The district has identified social media tools like YouTube, Facebook, and Twitter as effective ways to reach the audiences with whom education leaders want to communicate. The key is to reach out through many different channels, Swiecichowski advises. “Don’t make them come to you.”


YouTube was the first new media tool that Minnetonka developed. Why YouTube? It’s one of the top-ranked websites in the world, and the district wanted to send out its message without a filter. In 2005, the district built its own YouTube channel and added professional video experts to its staff who could work from a broadcast journalism perspective. Today, the district’s target is to post two new videos a week on YouTube, with feeds to the district website and an app that pushes the video content out to students on their smartphones and tablets.


Facebook became the second social media channel Minnetonka folded into its communications plan. An annual survey indicated that parents checked Facebook at least weekly, so it seemed like an ideal tool for community building. The districtwide Facebook page showcases what’s happening in schools, celebrates students, and provides parents with information to support student learning from home.  Announcements posted on Facebook can be more informative and interactive than printed announcements sent home in students’ backpacks ever were. For example, a recent post invited parents to an upcoming presentation by a child development expert on raising resilient, self-disciplined children; the post included a brief video so that parents could preview the presenter’s style and message, as well as a link that parents could use to sign up.


Recognizing that most students are on Twitter, in 2013 the district began its Twitter feed as a third communications tool. Recent tweets have congratulated the winner and runner up of the geography bee, pointed students to information about online course offerings, announced the dates of student activities from orchestra performances to basketball games, and highlighted the efforts of students in the Thanksgiving gift drive. Minnetonka High School principal Jeff Erickson, who has his own principal Twitter feed, got student buy-in by promising not to follow them on Twitter. He models responsible digital citizenship in his own tweets by sharing high-interest tweets of happenings around the school, celebrating student successes, and creating awareness of staff work and school programs for students and their families. Erickson’s feed now has more than 5,000 followers, and many cocurricular teams and student activities have joined in by starting their own Twitter feeds.

Keeping the Focus on Student Learning

Browsing through Minnetonka School District’s YouTube, Facebook, and Twitter channels, it’s clear that the district’s social media use focuses on student learning. The district makes a conscious effort to make 75 percent of posts about students and learning, rather than defaulting to posts announcing the abundance of cocurricular activities.

The district’s embrace of social media has not meant that it has abandoned traditional communications tools. Rather, the goal is to send and receive messages through multiple channels, new and old, to increase access for all stakeholders.

For instance, principal Jeff Erickson introduced his Twitter feed using traditional communications media like newsletters. He also extended this communication channel with a video series, “Beyond 140,” explaining at the beginning of each episode, “Sometimes I sit down to write a tweet, and my idea just doesn’t fit.

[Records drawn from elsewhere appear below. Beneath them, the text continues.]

Gut microbiome atlas model msp_0113: genome-scale metabolic model of Blautia producta 2 (metagenomic species pangenome msp_0113)
An automatically built model of a metagenomic species pangenome from the Human Gut Microbiome Atlas. It has no gene rules.

The model has 1652 reactions, 1634 metabolites and 0 genes. Metabolites by compartment: cytosol 1483, boundary 150, extracellularC 1.
The model file names no subsystems; reactions are grouped by the subsystem or pathway that their identifiers have in BiGG, VMH, KEGG or MetaCyc.

Subsystems (reactions, genes):
- Reactions with no subsystem: 453, 0
- Transport: 161, 0
- Exchange and demand reactions: 140, 0
- Purine metabolism: 63, 0
- Pyrimidine metabolism: 46, 0
- Porphyrin and chlorophyll metabolism: 40, 0
- Fatty acid biosynthesis: 35, 0
- Galactose metabolism: 26, 0
- Pentose and glucuronate interconversions: 25, 0
- Cysteine and methionine metabolism: 23, 0
- Glycolysis / Gluconeogenesis: 20, 0
- Starch and sucrose metabolism: 20, 0
- Glycine, serine and threonine metabolism: 20, 0
- Pentose phosphate pathway: 19, 0
- Arginine and proline metabolism: 18, 0
- Aminoacyl-tRNA biosynthesis: 18, 0
- Alanine, aspartate and glutamate metabolism: 17, 0
- Fructose and mannose metabolism: 17, 0
- Drug metabolism - other enzymes: 17, 0
- Nicotinate and nicotinamide metabolism: 16, 0
- Lysine biosynthesis: 16, 0
- One carbon pool by folate: 16, 0
- Terpenoid backbone biosynthesis: 16, 0
- Phenylalanine, tyrosine and tryptophan biosynthesis: 14, 0
- Glycerolipid metabolism: 14, 0
- Amino sugar and nucleotide sugar metabolism: 13, 0
- Folate biosynthesis: 13, 0
- Glycerophospholipid metabolism: 13, 0
- Ubiquinone and other terpenoid-quinone biosynthesis: 12, 0
- Propanoate metabolism: 12, 0
- Valine, leucine and isoleucine biosynthesis: 12, 0
- Glyoxylate and dicarboxylate metabolism: 11, 0
- Histidine metabolism: 11, 0
- Pantothenate and CoA biosynthesis: 10, 0
- Pyruvate metabolism: 10, 0
- Glutathione metabolism: 9, 0
- Methane metabolism: 9, 0
- Citrate cycle (TCA cycle): 9, 0
- Thiamine metabolism: 9, 0
- Valine, leucine and isoleucine degradation: 8, 0
- Peptidoglycan biosynthesis: 8, 0
- Phenylalanine metabolism: 7, 0
- Tyrosine metabolism: 7, 0
- Butanoate metabolism: 7, 0
- Inositol phosphate metabolism: 7, 0
- Aminobenzoate degradation: 7, 0
- Nitrogen metabolism: 6, 0
- Streptomycin biosynthesis: 6, 0
- Biosynthesis of unsaturated fatty acids: 6, 0
- Cyanoamino acid metabolism: 5, 0
- Chloroalkane and chloroalkene degradation: 5, 0
- Chlorocyclohexane and chlorobenzene degradation: 5, 0
- Benzoate degradation: 4, 0
- Riboflavin metabolism: 4, 0
- D-Glutamine and D-glutamate metabolism: 4, 0
- Lysine degradation: 4, 0
- Phosphonate and phosphinate metabolism: 4, 0
- Sphingolipid metabolism: 4, 0
- Selenocompound metabolism: 4, 0
- Primary bile acid biosynthesis: 4, 0
- Steroid hormone biosynthesis: 4, 0
- Drug metabolism - cytochrome P450: 4, 0
- Vitamin B6 metabolism: 3, 0
- C5-Branched dibasic acid metabolism: 3, 0
- D-Alanine metabolism: 3, 0
- Sulfur metabolism: 3, 0
- Tryptophan metabolism: 3, 0
- Biotin metabolism: 3, 0
- Retinol metabolism: 3, 0
- Phenylpropanoid biosynthesis: 3, 0
- Polyketide sugar unit biosynthesis: 3, 0
- Nitrotoluene degradation: 3, 0
- Taurine and hypotaurine metabolism: 2, 0
- Synthesis and degradation of ketone bodies: 2, 0
- beta-Alanine metabolism: 2, 0
- Carbon fixation in photosynthetic organisms: 2, 0
- L-idonate degradation: 2, 0
- Ascorbate and aldarate metabolism: 2, 0
- Penicillin and cephalosporin biosynthesis: 2, 0
- Styrene degradation: 2, 0
- Butirosin and neomycin biosynthesis: 2, 0
- Biosynthesis of ansamycins: 2, 0
- Naphthalene degradation: 2, 0
- Metabolism of xenobiotics by cytochrome P450: 2, 0
- adenosylcobalamin biosynthesis II (aerobic): 2, 0
- Fatty Acid Degradation: 2, 0
- Ether lipid metabolism: 2, 0
- Glycosphingolipid biosynthesis - ganglio series: 2, 0
- (aminomethyl)phosphonate degradation: 1, 0
- pyruvate fermentation to acetate and lactate I: 1, 0
- superoxide radicals degradation: 1, 0
- superpathway of chorismate metabolism: 1, 0
- S-methyl-5-thio-alpha-D-ribose 1-phosphate degradation II: 1, 0
- sorbitol biosynthesis II: 1, 0
- glycerol degradation V: 1, 0
- choline-O-sulfate degradation: 1, 0
- Fatty acid elongation: 1, 0
- succinoglycan biosynthesis: 1, 0
- D-arabinose degradation II: 1, 0
- 4-hydroxyphenylacetate degradation: 1, 0
- sedoheptulose bisphosphate bypass: 1, 0
- L-lysine biosynthesis I: 1, 0
- phenylmercury acetate degradation: 1, 0
- superpathway of seleno-compound metabolism: 1, 0
- D-Arginine and D-ornithine metabolism: 1, 0
- enterobacterial common antigen biosynthesis: 1, 0
- lactose degradation II: 1, 0
- galactitol degradation: 1, 0
- Caprolactam degradation: 1, 0
- poly(ribitol phosphate) wall teichoic acid biosynthesis I (B. subtilis): 1, 0
- Lipopolysaccharide biosynthesis: 1, 0
- Isoflavonoid biosynthesis: 1, 0
- Biosynthesis of vancomycin group antibiotics: 1, 0
- Tropane, piperidine and pyridine alkaloid biosynthesis: 1, 0
- kojibiose degradation: 1, 0
- oxalate degradation II: 1, 0
- long-chain fatty acid activation: 1, 0
- S-adenosyl-L-methionine cycle I: 1, 0
- UREA CYCLE: 1, 0
- vancomycin resistance I: 1, 0
- superpathway of cytosolic glycolysis (plants), pyruvate dehydrogenase and TCA cycle: 1, 0
- superpathway of fatty acid biosynthesis II (plant): 1, 0
- superpathway of branched chain amino acid biosynthesis: 1, 0
- spermine and spermidine degradation I: 1, 0
- Xylene degradation: 1, 0
- superpathway of phospholipid biosynthesis I (bacteria): 1, 0
- fructoselysine and psicoselysine degradation: 1, 0
- Flavone and flavonol biosynthesis: 1, 0
- 1,5-anhydrofructose degradation: 1, 0
- ATP biosynthesis: 1, 0
- L-leucine degradation I: 1, 0

Biomass reaction Biomass_Bacteria: 54.613 H2O + 59.98 ATP + 0.001787 NAD + 4.5e-05 NADH + 0.000335 NADPH + 0.000112 NADP + 0.000168 CoA + 0.01128 NH3 + 0.000223 FAD + 0.000223 Pyridoxal phosphate + 0.000223 S-Adenosyl-L-methionine + 0.000279 Acetyl-CoA + 0.2557 L-Glutamate + 0.000223 Heme + 0.003008 Mn2+ + 0.5953 Glycine + 0.003008 Zn2+ + 0.4991 L-Alanine + 0.2091 GTP + 0.3334 L-Lysine + 0.2342 L-Aspartate + 0.000223 GSH + 0.00376 Sulfate + 0.2874 L-Arginine + 0.1298 CTP + 0.2557 L-Glutamine + 0.2097 L-Serine + 0.000223 TPP + 0.003008 Cu2+ + 0.1493 L-Methionine + 0.1401 UTP + 0.004512 Ca2+ + 0.05523 L-Tryptophan + 0.18 L-Phenylalanine + 0.134 L-Tyrosine + 3.1e-05 Malonyl-CoA + 9.8e-05 Succinyl-CoA + 0.08899 L-Cysteine + 0.000223 Tetrahydrofolate + 0.004512 Cl- + 0.4378 L-Leucine + 0.02481 dATP + 0.03327 Putrescine + 0.0921 L-Histidine + 0.000223 5-10-Methylenetetrahydrofolate + 0.2148 L-Proline + 0.2342 L-Asparagine + 0.003008 Co2+ + 0.4119 L-Valine + 0.2465 L-Threonine + 0.000223 10-Formyltetrahydrofolate + 0.000223 Chorismate + 0.000223 Riboflavin + 0.02561 dGTP + 0.007519 Mg + 0.006744 Spermidine + 0.2823 L-Isoleucine + 0.000223 5-Methyltetrahydrofolate + 0.02561 dCTP + 0.02481 TTP + 0.000223 Siroheme + 5.5e-05 Bactoprenyl diphosphate + 0.006767 Fe2+ + 0.006767 fe3 + 0.001345 two linked disacharide tripeptide murein units (uncrosslinked, middle of chain) + 0.000605 two disacharide linked murein units, tripeptide crosslinked tetrapeptide (A2pm->D-ala) (middle of chain) + 0.005381 two linked disacharide tetrapeptide murein units (uncrosslinked, middle of chain) + 0.005448 two disacharide linked murein units, tetrapeptide corsslinked tetrapeptide (A2pm->D-ala) (middle of chain) + 0.000673 three disacharide linked murein units (tetrapeptide crosslinked tetrapeptide (A2pm->D-ala) & tetrapeptide corsslinked tetrapeptide (A2pm->D-ala)) (middle of chain) => 59.81 ADP + 58.8062 Phosphate + 0.7498 PPi + 59.81 H+ + Biomass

I wish there were a way to take my ideas beyond 140. I’ve got it!” The videos deal, often humorously, with important aspects of the school’s culture and illustrate what students and staff appreciate about the school. For samples, see episodes of Beyond 140 on how to “do the right thing” (one of the school’s mottos); what students are thankful for; and goodbye messages to departing 12th graders.

What Social Media Can Accomplish

Minnetonka School District’s work to craft and implement a progressive communications plan has yielded many benefits:

  • Relationships with all education stakeholders are stronger.
  • Quick information gets disseminated on the fly.
  • Stakeholders capture and pass on messages quickly and easily, sharing and retweeting information about school events and celebrations, such as this Happy New Year announcement retweet promoting students learning coding, which was retweeted 124 times and favorited 90 times.
  • School programs and initiatives are cross-promoted with business partners in real time.
  • Educators model digital citizenship, developing community expectations and norms.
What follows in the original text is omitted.